> **DESCRIPTION OF THE TASK**: Once the line with "47. Hydrogen transport" is found in the entries below, print it and each following line exactly, stopping after the line with "3-hydroxycinnamic acid [extracellular"; print nothing else.

BEGIN

A KEGG organism pathway
Organism: Crinalium epipsammum (Prokaryotes > Bacteria > Cyanobacteriota > Crinalium)

Reaction sequence 1:
1) Chorismate => Anthranilate. Chorismate + Ammonia <=> Anthranilate + Pyruvate + H2O (R00985, EC 4.1.3.27). Catalysed by anthranilate synthase component I: Cri9333_1827; anthranilate synthase component II: Cri9333_3436. Alternatively: Chorismate + L-Glutamine <=> Anthranilate + Pyruvate + L-Glutamate (R00986, EC 4.1.3.27). Catalysed by anthranilate synthase component I: Cri9333_1827; anthranilate synthase component II: Cri9333_3436.
2) Anthranilate <=> N-(5-Phospho-D-ribosyl)anthranilate. N-(5-Phospho-D-ribosyl)anthranilate + Diphosphate <=> Anthranilate + 5-Phospho-alpha-D-ribose 1-diphosphate (R01073, EC 2.4.2.18). Catalysed by anthranilate phosphoribosyltransferase: Cri9333_1858.
3) N-(5-Phospho-D-ribosyl)anthranilate <=> 1-(2-Carboxyphenylamino)-1-deoxy-D-ribulose 5-phosphate (R03509, EC 5.3.1.24). Catalysed by phosphoribosylanthranilate isomerase: Cri9333_4410.
4) 1-(2-Carboxyphenylamino)-1-deoxy-D-ribulose 5-phosphate <=> Indoleglycerol phosphate. 1-(2-Carboxyphenylamino)-1-deoxy-D-ribulose 5-phosphate <=> Indoleglycerol phosphate + CO2 + H2O (R03508, EC 4.1.1.48). Catalysed by indole-3-glycerol phosphate synthase: Cri9333_3574.
5) Indoleglycerol phosphate <=> L-Tryptophan. L-Serine + Indoleglycerol phosphate <=> L-Tryptophan + D-Glyceraldehyde 3-phosphate + H2O (R02722, EC 4.2.1.20). Catalysed by tryptophan synthase alpha chain: Cri9333_3505; tryptophan synthase beta chain: Cri9333_1472.

Reaction sequence 2:
1) Phosphoenolpyruvate + D-Erythrose 4-phosphate => 2-Dehydro-3-deoxy-D-arabino-heptonate 7-phosphate. Phosphoenolpyruvate + D-Erythrose 4-phosphate + H2O <=> 2-Dehydro-3-deoxy-D-arabino-heptonate 7-phosphate + Orthophosphate (R01826, EC 2.5.1.54). Catalysed by 3-deoxy-7-phosphoheptulonate synthase: Cri9333_0098.
2) 2-Dehydro-3-deoxy-D-arabino-heptonate 7-phosphate => 3-Dehydroquinate. 2-Dehydro-3-deoxy-D-arabino-heptonate 7-phosphate <=> 3-Dehydroquinate + Orthophosphate (R03083, EC 4.2.3.4). Catalysed by 3-dehydroquinate synthase: Cri9333_1050.
3) 3-Dehydroquinate <=> 3-Dehydroshikimate. 3-Dehydroquinate <=> 3-Dehydroshikimate + H2O (R03084, EC 4.2.1.10). Catalysed by 3-dehydroquinate dehydratase II: Cri9333_0132.
4) 3-Dehydroshikimate <=> Shikimate. Reaction R02413. No gene of this genome is placed on this step.
5) Shikimate => Shikimate 3-phosphate. ATP + Shikimate <=> ADP + Shikimate 3-phosphate (R02412, EC 2.7.1.71). Catalysed by shikimate kinase: Cri9333_2836.
6) Shikimate 3-phosphate <=> 5-O-(1-Carboxyvinyl)-3-phosphoshikimate. Phosphoenolpyruvate + Shikimate 3-phosphate <=> Orthophosphate + 5-O-(1-Carboxyvinyl)-3-phosphoshikimate (R03460, EC 2.5.1.19). Catalysed by 3-phosphoshikimate 1-carboxyvinyltransferase: Cri9333_3929.
7) 5-O-(1-Carboxyvinyl)-3-phosphoshikimate => Chorismate. 5-O-(1-Carboxyvinyl)-3-phosphoshikimate <=> Chorismate + Orthophosphate (R01714, EC 4.2.3.5). Catalysed by chorismate synthase: Cri9333_1918.

Reaction sequence 3:
1) Chorismate <=> Prephenate (R01715, EC 5.4.99.5). Catalysed by chorismate mutase: Cri9333_2573.
2) Prephenate => Phenylpyruvate. Prephenate <=> Phenylpyruvate + H2O + CO2 (R01373, EC 4.2.1.51). Catalysed by prephenate dehydratase: Cri9333_3025.
3) Phenylpyruvate <=> L-Phenylalanine. L-Phenylalanine + 2-Oxoglutarate <=> Phenylpyruvate + L-Glutamate (R00694, EC 2.6.1.1, 2.6.1.9). Catalysed by aspartate aminotransferase: Cri9333_0088; histidinol-phosphate aminotransferase: Cri9333_0108, Cri9333_2501.

Further reactions:
* 3-(4-Hydroxyphenyl)pyruvate <=> L-Tyrosine. L-Tyrosine + 2-Oxoglutarate <=> 3-(4-Hydroxyphenyl)pyruvate + L-Glutamate (R00734, EC 2.6.1.1, 2.6.1.9). Catalysed by aspartate aminotransferase: Cri9333_0088; histidinol-phosphate aminotransferase: Cri9333_0108, Cri9333_2501.
* L-Arogenate => L-Tyrosine. L-Arogenate + NADP+ <=> L-Tyrosine + CO2 + NADPH + H+ (R00733, EC 1.3.1.78). Catalysed by arogenate dehydrogenase (NADP+): Cri9333_1775.
* L-Arogenate => L-Phenylalanine. L-Arogenate <=> L-Phenylalanine + H2O + CO2 (R00691, EC 4.2.1.51). Catalysed by prephenate dehydratase: Cri9333_3025.
* Indoleglycerol phosphate <=> Indole. Indoleglycerol phosphate <=> Indole + D-Glyceraldehyde 3-phosphate (R02340, EC 4.2.1.20). Catalysed by tryptophan synthase alpha chain: Cri9333_3505; tryptophan synthase beta chain: Cri9333_1472.
* Indole => L-Tryptophan. L-Serine + Indole <=> L-Tryptophan + H2O (R00674, EC 4.2.1.20). Catalysed by tryptophan synthase alpha chain: Cri9333_3505; tryptophan synthase beta chain: Cri9333_1472.

This pathway is Phenylalanine, tyrosine and tryptophan biosynthesis - Crinalium epipsammum.
KEGG pathway cep00400
Class: Metabolism > Amino acid metabolism

Modules complete in this genome:
* Tryptophan biosynthesis, chorismate => tryptophan (M00023)
Organism: Triticum dicoccoides
Source: MapMan bin assignment (PLAZA 5.0)

Glycerol-3-phosphate acyl transferase (5):
- LOC119284641 (glycerol-3-phosphate acyltransferase RAM2-like)
- TRIDC4AG039020
- TRIDC1AG020850
- LOC119291523 (glycerol-3-phosphate acyltransferase RAM2-like)
- TRIDC4BG010290

MapMan bin: External stimuli response > symbiont > lipid biosynthesis
Identifier: 26.10.3
Parent terms: is a External stimuli response > symbiont
Child terms with annotated genes: External stimuli response > symbiont > lipid biosynthesis > glycerol-3-phosphate acyl transferase (RAM2) (5)
39. L-fucose transport via diffusion (extracellular to periplasm)
   L-Fucose [extracellular space] <-> L-Fucose [periplasm]

40. D-galacturonate transport via diffusion (extracellular to periplasm)
   D-Galacturonate [extracellular space] <-> D-Galacturonate [periplasm]
   Genes: WP_067699659.1

41. D-glucuronat transport via diffusion (extracellular to periplasm)
   D-Glucuronate [extracellular space] <-> D-Glucuronate [periplasm]
   Genes: WP_067699659.1

42. Glycerol transport via diffusion (extracellular to periplasm)
   Glycerol [extracellular space] <-> Glycerol [periplasm]
   Genes: WP_067699659.1

43. GMP transport via diffusion (extracellular to periplasm)
   GMP [extracellular space] <-> GMP [periplasm]

44. Guanosine transport via diffusion (extracellular to periplasm)
   Guanosine [extracellular space] <-> Guanosine [periplasm]

45. H2O transport via diffusion (extracellular to periplasm)
   H2O [extracellular space] <-> H2O [periplasm]
   Genes: WP_067699659.1 or spontaneous

46. H2s transport via diffusion (extracellular to periplasm)
   Hydrogen sulfide [extracellular space] <-> Hydrogen sulfide [periplasm]

47. Hydrogen transport via diffusion (extracellular to periplasm)
   H2 [extracellular space] <-> H2 [periplasm]
   Genes: WP_067699659.1

48. 3-hydroxycinnamic acid transport via diffusion (extracellular to periplasm)
   3-hydroxycinnamic acid [extracellular space] <-> 3-hydroxycinnamic acid [periplasm]

49. Mercury (Hg+2) transport via diffusion (extracellular to periplasm)
   Hg2+ [extracellular space] <-> Hg2+ [periplasm]

50. L-histidine transport via diffusion (extracellular to periplasm)
   L-Histidine [extracellular space] <-> L-Histidine [periplasm]

51. 3-(3-hydroxyphenyl)propionate transport via diffusion (extracellular to periplasm)
   3-(3-hydroxy-phenyl)propionate [extracellular space] <-> 3-(3-hydroxy-phenyl)propionate [periplasm]

52. Proton transport via diffusion (extracellular to periplasm)
   H+ [extracellular space] <-> H+ [periplasm]
   Genes: WP_067699659.1

53. Hypoxanthine transport via diffusion (extracellular to periplasm)
   Hypoxanthine [extracellular space] <-> Hypoxanthine [periplasm]
   Genes: WP_067699659.1

54. L-isoleucine transport via diffusion (extracellular to periplasm)
   L-Isoleucine [extracellular space] <-> L-Isoleucine [periplasm]
   Genes: WP_067699659.1

55. IMP transport via diffusion (extracellular to periplasm)
   IMP [extracellular space] <-> IMP [periplasm]

56. Isethionate transport via diffusion (extracellular to periplasm)
   Isethionic acid [extracellular space] <-> Isethionic acid [periplasm]
   Genes: WP_067699659.1

57. Potassium transport via diffusion (extracellular to periplasm)
   Potassium [extracellular space] <-> Potassium [periplasm]
   Genes: WP_067699659.1

58. L-leucine transport via diffusion (extracellular to periplasm)
   L-Leucine [extracellular space] <-> L-Leucine [periplasm]
   Genes: WP_067699659.1

59. L-lysine transport via diffusion (extracellular to periplasm)
   L-Lysine [extracellular space] <-> L-Lysine [periplasm]
   Genes: WP_067699659.1

60. Methanol transport via diffusion (extracellular to periplasm)
   Methanol [extracellular space] <-> Methanol [periplasm]
   Genes: WP_067699659.1

61. Magnesium (Mg+2) transport via diffusion (extracellular to periplasm)
   Magnesium [extracellular space] <-> Magnesium [periplasm]
   Genes: WP_067699659.1

62. Manganese (Mn+2) transport via diffusion (extracellular to periplasm)
   Mn2+ [extracellular space] <-> Mn2+ [periplasm]
   Genes: WP_067699659.1

63. Methanesulfonate transport via diffusion (extracellular to periplasm)
   Methanesulfonate [extracellular space] <-> Methanesulfonate [periplasm]
   Genes: WP_067699659.1

64. Nitrious oxide transport via diffusion (extracellular to periplasm)
   Nitrous oxide [extracellular space] <-> Nitrous oxide [periplasm]

65. Sodium transport via diffusion (extracellular to periplasm)
   Sodium [extracellular space] <-> Sodium [periplasm]
   Genes: WP_067699659.1

66. Ammonia transport via diffusion (extracellular to periplasm)
   Ammonium [extracellular space] <-> Ammonium [periplasm]
   Genes: WP_067699659.1 or spontaneous

67. Nickel transport via diffusion (extracellular to periplasm)
   Nickel [extracellular space] <-> Nickel [periplasm]
   Genes: WP_067699659.1

68. Nitrite transport via diffusion (extracellular to periplasm)
   Nitrite [extracellular space] <-> Nitrite [periplasm]
   Genes: WP_067699659.1

69. Nitrate transport via diffusion (extracellular to periplasm)
   Nitrate [extracellular space] <-> Nitrate [periplasm]
   Genes: WP_067699659.1

70. Nitric oxide transport via diffusion (extracellular to periplasm)
   Nitric oxide [extracellular space] <-> Nitric oxide [periplasm]

71. Octanoate transport via diffusion (extracellular to periplasm)
   Octanoate (n-C8:0) [extracellular space] <-> Octanoate (n-C8:0) [periplasm]

72. Phosphate transport via diffusion (extracellular to periplasm)
   Phosphate [extracellular space] <-> Phosphate [periplasm]
   Genes: WP_067699659.1

73. Propionate transport via diffusion
   Propionate (n-C3:0) [extracellular space] <-> Propionate (n-C3:0) [periplasm]
   Genes: WP_067699659.1

74. Phosphonate transport via diffusion (extracellular to periplasm)
   Phosphonate [extracellular space] <-> Phosphonate [periplasm]

75. L-Prolinylglycine transport via diffusion (extracellular to periplasm)
   L-Prolinylglycine [extracellular space] <-> L-Prolinylglycine [periplasm]

76. Pyruvate transport via diffusion (extracellular to periplasm)
   Pyruvate [extracellular space] <-> Pyruvate [periplasm]
   Genes: WP_067699659.1

77. Raffinose transport transport via diffusion extracellular to periplasm
   Raffinose [extracellular space] <-> Raffinose [periplasm]
   Genes: WP_067684438.1

78. Ribose transport via diffusion (extracellular to periplasm)
   D-Ribose [extracellular space] <-> D-Ribose [periplasm]

79. Salicin transport transport via diffusion extracellular to periplasm
   Salicin [extracellular space] <-> Salicin [periplasm]
   Genes: WP_067684438.1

END

> **ANSWER TO THIS TASK**:
47. Hydrogen transport via diffusion (extracellular to periplasm)
   H2 [extracellular space] <-> H2 [periplasm]
   Genes: WP_067699659.1

48. 3-hydroxycinnamic acid transport via diffusion (extracellular to periplasm)
   3-hydroxycinnamic acid [extracellular space] <-> 3-hydroxycinnamic acid [periplasm]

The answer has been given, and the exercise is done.